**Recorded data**

[Menaquinone biosynthesis, chorismate (+ polyprenyl-PP) => menaquinol (module M00116, complete in this genome)]
Step 1: Chorismate <=> Isochorismate (R01717, EC 5.4.4.2). Catalysed by menaquinone-specific isochorismate synthase: menF (electrica_01484).
Step 2: Isochorismate => 2-Succinyl-5-enolpyruvyl-6-hydroxy-3-cyclohexene-1-carboxylate. Isochorismate + 2-Oxoglutarate <=> 2-Succinyl-5-enolpyruvyl-6-hydroxy-3-cyclohexene-1-carboxylate + CO2 (R08165, EC 2.2.1.9). Catalysed by 2-succinyl-5-enolpyruvyl-6-hydroxy-3-cyclohexene-1-carboxylate synthase: menD (electrica_01485).
Step 3: 2-Succinyl-5-enolpyruvyl-6-hydroxy-3-cyclohexene-1-carboxylate => (1R,6R)-6-Hydroxy-2-succinylcyclohexa-2,4-diene-1-carboxylate. 2-Succinyl-5-enolpyruvyl-6-hydroxy-3-cyclohexene-1-carboxylate <=> (1R,6R)-6-Hydroxy-2-succinylcyclohexa-2,4-diene-1-carboxylate + Pyruvate (R08166, EC 4.2.99.20). Catalysed by 2-succinyl-6-hydroxy-2,4-cyclohexadiene-1-carboxylate synthase: menH (electrica_01486).
Step 4: (1R,6R)-6-Hydroxy-2-succinylcyclohexa-2,4-diene-1-carboxylate => 2-Succinylbenzoate. 2-Succinylbenzoate + H2O <=> (1R,6R)-6-Hydroxy-2-succinylcyclohexa-2,4-diene-1-carboxylate (R04031, EC 4.2.1.113). Catalysed by o-succinylbenzoate synthase: menC (electrica_01488).
Step 5: 2-Succinylbenzoate => 2-Succinylbenzoyl-CoA. ATP + 2-Succinylbenzoate + CoA <=> AMP + Diphosphate + 2-Succinylbenzoyl-CoA (R04030, EC 6.2.1.26). Catalysed by o-succinylbenzoate---CoA ligase: menE (electrica_01489).
Step 6: 2-Succinylbenzoyl-CoA => 1,4-Dihydroxy-2-naphthoyl-CoA. 2-Succinylbenzoyl-CoA <=> 1,4-Dihydroxy-2-naphthoyl-CoA + H2O (R07263, EC 4.1.3.36). Catalysed by naphthoate synthase: menB (electrica_01487).
Step 7: 1,4-Dihydroxy-2-naphthoyl-CoA => 1,4-Dihydroxy-2-naphthoate. 1,4-Dihydroxy-2-naphthoyl-CoA + H2O <=> 1,4-Dihydroxy-2-naphthoate + CoA (R07262, EC 3.1.2.28). Catalysed by 1,4-dihydroxy-2-naphthoyl-CoA hydrolase: ydiI (electrica_02111).
Step 8: 1,4-Dihydroxy-2-naphthoate + all-trans-Polyprenyl diphosphate => Demethylmenaquinol. all-trans-Polyprenyl diphosphate + 1,4-Dihydroxy-2-naphthoate <=> Demethylmenaquinol + Diphosphate + CO2 (R10757, EC 2.5.1.74). Catalysed by 1,4-dihydroxy-2-naphthoate polyprenyltransferase: menA (electrica_04958).
Step 9: Demethylmenaquinol => Menaquinol. Demethylmenaquinol + S-Adenosyl-L-methionine <=> Menaquinol + S-Adenosyl-L-homocysteine (R09736, EC 2.1.1.163). Catalysed by demethylmenaquinone methyltransferase / 2-methoxy-6-polyprenyl-1,4-benzoquinol methylase: ubiE (electrica_04860).

[Ubiquinone biosynthesis, prokaryotes, chorismate (+ polyprenyl-PP) => ubiquinol (module M00117, complete in this genome)]
Step 1: Chorismate <=> 4-Hydroxybenzoate. 4-Hydroxybenzoate + Pyruvate <=> Chorismate (R01302, EC 4.1.3.40). Catalysed by chorismate lyase: ubiC (electrica_04762).
Step 2: 4-Hydroxybenzoate + all-trans-Polyprenyl diphosphate => 4-Hydroxy-3-polyprenylbenzoate. all-trans-Polyprenyl diphosphate + 4-Hydroxybenzoate <=> 4-Hydroxy-3-polyprenylbenzoate + Diphosphate (R05000, EC 2.5.1.39). Catalysed by 4-hydroxybenzoate polyprenyltransferase: ubiA (electrica_04761).
Step 3: 4-Hydroxy-3-polyprenylbenzoate => 2-Polyprenylphenol. 2-Polyprenylphenol + CO2 <=> 4-Hydroxy-3-polyprenylbenzoate (R04985, EC 4.1.1.98). Catalysed by 4-hydroxy-3-polyprenylbenzoate decarboxylase: ubiD (electrica_04852); flavin prenyltransferase: pad1_1 (electrica_00960), pad1_2 (electrica_01439).
Step 4: 2-Polyprenylphenol => 2-Polyprenyl-6-hydroxyphenol. 2-Polyprenylphenol + NADPH + H+ + Oxygen <=> 2-Polyprenyl-6-hydroxyphenol + NADP+ + H2O (R08768, EC 1.14.13.240). Catalysed by 2-polyprenylphenol 6-hydroxylase: ubiF_1 (electrica_00773).
Step 5: 2-Polyprenyl-6-hydroxyphenol => 2-Polyprenyl-6-methoxyphenol. 2-Polyprenyl-6-hydroxyphenol + S-Adenosyl-L-methionine <=> 2-Polyprenyl-6-methoxyphenol + S-Adenosyl-L-homocysteine (R08769, EC 2.1.1.222). Catalysed by 2-polyprenyl-6-hydroxyphenyl methylase / 3-demethylubiquinone-9 3-methyltransferase: ubiG_1 (electrica_01501).
Step 6: 2-Polyprenyl-6-methoxyphenol => 2-Methoxy-6-all-trans-polyprenyl-1,4-benzoquinol. 2-Polyprenyl-6-methoxyphenol + Oxygen <=> 2-Methoxy-6-all-trans-polyprenyl-1,4-benzoquinol + H2O (R12658, EC 1.14.13.-). Catalysed by 2-octaprenyl-6-methoxyphenol hydroxylase: ubiH (electrica_00772).
Step 7: 2-Methoxy-6-all-trans-polyprenyl-1,4-benzoquinol => 5-Methoxy-2-methyl-3-(all-trans-polyprenyl)benzene-1,4-diol. S-Adenosyl-L-methionine + 2-Methoxy-6-all-trans-polyprenyl-1,4-benzoquinol <=> S-Adenosyl-L-homocysteine + 5-Methoxy-2-methyl-3-(all-trans-polyprenyl)benzene-1,4-diol (R09737, EC 2.1.1.201). Catalysed by demethylmenaquinone methyltransferase / 2-methoxy-6-polyprenyl-1,4-benzoquinol methylase: ubiE.
Step 8: 5-Methoxy-2-methyl-3-(all-trans-polyprenyl)benzene-1,4-diol => 3-Demethylubiquinol. 5-Methoxy-2-methyl-3-(all-trans-polyprenyl)benzene-1,4-diol + Reduced acceptor + Oxygen <=> 3-Demethylubiquinol + Acceptor + H2O (R12067, EC 1.14.99.60). Catalysed by 3-demethoxyubiquinol 3-hydroxylase: ubiF_2 (electrica_03644).
Step 9: 3-Demethylubiquinol => Ubiquinol. S-Adenosyl-L-methionine + 3-Demethylubiquinol <=> S-Adenosyl-L-homocysteine + Ubiquinol (R12657, EC 2.1.1.64). Catalysed by 2-polyprenyl-6-hydroxyphenyl methylase / 3-demethylubiquinone-9 3-methyltransferase: ubiG_1.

**Task details**
Your task is to quote the lines above, beginning with the first and ending with the one that holds "Step 7: 1,4-Dihydroxy-2-naphthoyl-CoA".

**Answer to the exercise**
[Menaquinone biosynthesis, chorismate (+ polyprenyl-PP) => menaquinol (module M00116, complete in this genome)]
Step 1: Chorismate <=> Isochorismate (R01717, EC 5.4.4.2). Catalysed by menaquinone-specific isochorismate synthase: menF (electrica_01484).
Step 2: Isochorismate => 2-Succinyl-5-enolpyruvyl-6-hydroxy-3-cyclohexene-1-carboxylate. Isochorismate + 2-Oxoglutarate <=> 2-Succinyl-5-enolpyruvyl-6-hydroxy-3-cyclohexene-1-carboxylate + CO2 (R08165, EC 2.2.1.9). Catalysed by 2-succinyl-5-enolpyruvyl-6-hydroxy-3-cyclohexene-1-carboxylate synthase: menD (electrica_01485).
Step 3: 2-Succinyl-5-enolpyruvyl-6-hydroxy-3-cyclohexene-1-carboxylate => (1R,6R)-6-Hydroxy-2-succinylcyclohexa-2,4-diene-1-carboxylate. 2-Succinyl-5-enolpyruvyl-6-hydroxy-3-cyclohexene-1-carboxylate <=> (1R,6R)-6-Hydroxy-2-succinylcyclohexa-2,4-diene-1-carboxylate + Pyruvate (R08166, EC 4.2.99.20). Catalysed by 2-succinyl-6-hydroxy-2,4-cyclohexadiene-1-carboxylate synthase: menH (electrica_01486).
Step 4: (1R,6R)-6-Hydroxy-2-succinylcyclohexa-2,4-diene-1-carboxylate => 2-Succinylbenzoate. 2-Succinylbenzoate + H2O <=> (1R,6R)-6-Hydroxy-2-succinylcyclohexa-2,4-diene-1-carboxylate (R04031, EC 4.2.1.113). Catalysed by o-succinylbenzoate synthase: menC (electrica_01488).
Step 5: 2-Succinylbenzoate => 2-Succinylbenzoyl-CoA. ATP + 2-Succinylbenzoate + CoA <=> AMP + Diphosphate + 2-Succinylbenzoyl-CoA (R04030, EC 6.2.1.26). Catalysed by o-succinylbenzoate---CoA ligase: menE (electrica_01489).
Step 6: 2-Succinylbenzoyl-CoA => 1,4-Dihydroxy-2-naphthoyl-CoA. 2-Succinylbenzoyl-CoA <=> 1,4-Dihydroxy-2-naphthoyl-CoA + H2O (R07263, EC 4.1.3.36). Catalysed by naphthoate synthase: menB (electrica_01487).
Step 7: 1,4-Dihydroxy-2-naphthoyl-CoA => 1,4-Dihydroxy-2-naphthoate. 1,4-Dihydroxy-2-naphthoyl-CoA + H2O <=> 1,4-Dihydroxy-2-naphthoate + CoA (R07262, EC 3.1.2.28). Catalysed by 1,4-dihydroxy-2-naphthoyl-CoA hydrolase: ydiI (electrica_02111).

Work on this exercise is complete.